One of the materials studied in Mooney’s lab is hydrogels, water-based gels structured with biocompatible polymers. In this case, hydrogels provide enough of a framework to deliver therapeutic molecules, yet can still be injected with a conventional syringe. “Scientists can point to many promising treatments for diseases and injuries that have never made it to the clinic,” says Mooney in a university statement, “not because they don’t work, but because delivering them via a classic injection or pill wasn’t possible.”

Provide safe doses of protein therapies

In Sept. 2019, researchers in Mooney’s lab published results of study of muscle and nerve regeneration with lab mice and rabbits, using a hydrogel with alginate, a natural material derived from seaweed and used as a food thickener. The hydrogel delivered concentrations of therapeutic proteins — vascular endothelial growth factor or VEGF, and insulin-like growth factor-1 or IGF-1 — injected under the skin. In mice, the protein-laden hydrogel helped repair and improve functioning of sciatic nerves, and in rabbits the treatment helped speed healing of transplanted facial muscles.

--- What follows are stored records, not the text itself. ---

Biosynthesis of type II polyketide products in Mycobacterium sp. (strain JLS)
Subsystem of Path2Models BMID000000141250, a genome-scale metabolic model of Mycobacterium sp. (strain JLS). It holds 4 reactions and 6 genes.
The model assigns no subsystems; reactions are grouped by the KEGG pathway of their KEGG reaction. Arrows are two-way because the pipeline did not curate directions.

- 2 H(+) + NADH(2-) + flavin mononucleotide <=> FMNH2 + NAD(+) in the intracellular. FMNH2:NAD+ oxidoreductase (EC 1.5.1.-, 1.5.1.29, 1.5.1.39, 1.5.1.41, 1.5.1.42), encoded by Mjls_3784 or Mjls_5267 or MetaCyc_GHV3_283_MONOMER or MetaCyc_GHV3_1236_MONOMER or MetaCyc_GHV3_4916_MONOMER or MetaCyc_GHV3_5728_MONOMER.
- H2O + Dihydrokalafungin <=> dioxygen + 5-Deoxodihydrokalafungin in the intracellular. R06696, no gene assigned.
- H2O + (S)-DNPA <=> 2-((1R,3S),-1',9'-dihydroxy-1'-methyl-10'-oxo-3',4',5',10'-tetrahydro-1H-benzo[g]isochromen-3'-yl)acetate in the intracellular. R09308 (EC 4.2.1.-), no gene assigned.
- (S)-4-(3'-acetyl-5'-hydroxy-4'-oxo-1',4'-dihydronapthalen-2'-yl)-3-hydroxybutanoate <=> 2-((1R,3S),-1',9'-dihydroxy-1'-methyl-10'-oxo-3',4',5',10'-tetrahydro-1H-benzo[g]isochromen-3'-yl)acetate in the intracellular. R09307, no gene assigned.

Genes: Mjls_3784, Mjls_5267, MetaCyc_GHV3_283_MONOMER, MetaCyc_GHV3_1236_MONOMER, MetaCyc_GHV3_4916_MONOMER, MetaCyc_GHV3_5728_MONOMER
187. (No2)
   pmet_HMR_6563 [cytosol] + 0.00025253 prot_P27987 [extracellular] → 1D-myo-inositol-1,3,4,5-tetrakisphosphate [cytosol] + ADP [cytosol] + H+ [cytosol]
   Genes: ITPKB

188. (No2)
   3.2051e-07 prot_Q9BRC7 [extracellular] + pmet_HMR_6559 [cytosol] → 1,2-diacylglycerol-LD-TAG pool [cytosol] + D-myo-inositol-1,4,5-trisphosphate [cytosol] + H+ [cytosol]
   Genes: PLCD4

189. (No3)
   3.2051e-07 prot_Q15111 [extracellular] + pmet_HMR_6559 [cytosol] → 1,2-diacylglycerol-LD-TAG pool [cytosol] + D-myo-inositol-1,4,5-trisphosphate [cytosol] + H+ [cytosol]
   Genes: PLCL1

190. (No4)
   3.2051e-07 prot_P19174 [extracellular] + pmet_HMR_6559 [cytosol] → 1,2-diacylglycerol-LD-TAG pool [cytosol] + D-myo-inositol-1,4,5-trisphosphate [cytosol] + H+ [cytosol]
   Genes: PLCG1

191. (No5)
   3.2051e-07 prot_Q01970 [extracellular] + pmet_HMR_6559 [cytosol] → 1,2-diacylglycerol-LD-TAG pool [cytosol] + D-myo-inositol-1,4,5-trisphosphate [cytosol] + H+ [cytosol]
   Genes: PLCB3

192. (No6)
   3.2051e-07 prot_Q9UPR0 [extracellular] + pmet_HMR_6559 [cytosol] → 1,2-diacylglycerol-LD-TAG pool [cytosol] + D-myo-inositol-1,4,5-trisphosphate [cytosol] + H+ [cytosol]
   Genes: PLCL2

193. (No7)
   3.2051e-07 prot_Q8N3E9 [extracellular] + pmet_HMR_6559 [cytosol] → 1,2-diacylglycerol-LD-TAG pool [cytosol] + D-myo-inositol-1,4,5-trisphosphate [cytosol] + H+ [cytosol]
   Genes: PLCD3

194. (No8)
   3.2051e-07 prot_Q9NQ66 [extracellular] + pmet_HMR_6559 [cytosol] → 1,2-diacylglycerol-LD-TAG pool [cytosol] + D-myo-inositol-1,4,5-trisphosphate [cytosol] + H+ [cytosol]
   Genes: ENSG00000182621

195. (No9)
   3.2051e-07 prot_P51178 [extracellular] + pmet_HMR_6559 [cytosol] → 1,2-diacylglycerol-LD-TAG pool [cytosol] + D-myo-inositol-1,4,5-trisphosphate [cytosol] + H+ [cytosol]
   Genes: PLCD1

196. (No10)
   3.2051e-07 prot_P16885 [extracellular] + pmet_HMR_6559 [cytosol] → 1,2-diacylglycerol-LD-TAG pool [cytosol] + D-myo-inositol-1,4,5-trisphosphate [cytosol] + H+ [cytosol]
   Genes: ENSG00000197943

197. (No11)
   3.2051e-07 prot_Q0VAA5 [extracellular] + pmet_HMR_6559 [cytosol] → 1,2-diacylglycerol-LD-TAG pool [cytosol] + D-myo-inositol-1,4,5-trisphosphate [cytosol] + H+ [cytosol]
   Genes: PLCXD2

198. (No2)
   0.00060106 prot_Q99755 [extracellular] + pmet_HMR_6595 [cytosol] → ADP [cytosol] + H+ [cytosol] + phosphatidylinositol-3,4,5-trisphosphate [cytosol]
   Genes: PIP5K1A

199. (No3)
   0.00060106 prot_Q5T9C9 [extracellular] + pmet_HMR_6595 [cytosol] → ADP [cytosol] + H+ [cytosol] + phosphatidylinositol-3,4,5-trisphosphate [cytosol]
   Genes: PIP5KL1

200. (No4)
   0.00060106 prot_O60331 [extracellular] + pmet_HMR_6595 [cytosol] → ADP [cytosol] + H+ [cytosol] + phosphatidylinositol-3,4,5-trisphosphate [cytosol]
   Genes: PIP5K1C

201. (No2)
   pmet_HMR_6553 [cytosol] + 2.8607e-07 prot_Q86T03 [extracellular] → 1-phosphatidyl-1D-myo-inositol-5-phosphate [cytosol] + Pi [cytosol]
   Genes: PIP4P1

202. (No2)
   pmet_HMR_6551 [cytosol] + 0.00060106 prot_Q99755 [extracellular] → ADP [cytosol] + H+ [cytosol] + phosphatidylinositol-4,5-bisphosphate [cytosol]
   Genes: PIP5K1A

203. (No3)
   pmet_HMR_6551 [cytosol] + 0.00060106 prot_Q5T9C9 [extracellular] → ADP [cytosol] + H+ [cytosol] + phosphatidylinositol-4,5-bisphosphate [cytosol]
   Genes: PIP5KL1

204. (No4)
   pmet_HMR_6551 [cytosol] + 0.00060106 prot_O60331 [extracellular] → ADP [cytosol] + H+ [cytosol] + phosphatidylinositol-4,5-bisphosphate [cytosol]
   Genes: PIP5K1C

205. (arm)
   1-phosphatidyl-1D-myo-inositol-4-phosphate + H2O → pmet_HMR_8822  (cytosol)
   Genes: PLCB4 or PLCD4 or PLCL1 or PLCG1 or PLCB3 or PLCL2 or PLCD3 or ENSG00000182621 or PLCD1 or ENSG00000197943 or PLCXD2

206. (No1)
   3.2051e-07 prot_Q15147 [extracellular] + pmet_HMR_8822 [cytosol] → 1,2-diacylglycerol-LD-TAG pool [cytosol] + 1D-myo-inositol-1,4-bisphosphate [cytosol] + H+ [cytosol]
   Genes: PLCB4

207. (No2)
   3.2051e-07 prot_Q9BRC7 [extracellular] + pmet_HMR_8822 [cytosol] → 1,2-diacylglycerol-LD-TAG pool [cytosol] + 1D-myo-inositol-1,4-bisphosphate [cytosol] + H+ [cytosol]
   Genes: PLCD4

Alkem Laboratories produces generic and specialty pharmaceuticals sold in India and worldwide. The company’s products include treatments for skin diseases, complications from diabetes, and nerve disorders. In this deal, Alkem is licensing the Mooney lab’s hydrogel technology with a chemical framework for delivering therapeutic proteins, such as VEGF or IGF-1 growth factors. The hydrogel is expected to provide safe doses of protein therapies for sustained release to treat conditions such as nerve damage and foot ulcers resulting from diabetes, and vascular disorders such as peripheral artery disease. The agreement gives Alkem Labs commercialization rights for the hydrogel in India and the U.S.; financial terms were not disclosed.

“This technology’s novel, regenerative medicine approach,” notes Alkem Labs president Akhilesh Sharma, “could help fill a therapy gap in the treatment of multiple causes of ischemic tissue injuries, with the potential to avoid several thousands of foot deformities and amputations and provide relief from other ischemic conditions.”

This deal is the second licensing agreement from Wyss Institute revealed this week, and reported by Science & Enterprise. On Tuesday, the institute announced a deal with a start-up company Trestle Therapeutics for rights to a stem cell and three-dimensional printing process to produce tissue needed by people with kidney failure. Also, in July 2021, a Florida company gained rights to to develop dental sutures and membranes from an alginate adhesive gel developed in Mooney’s lab.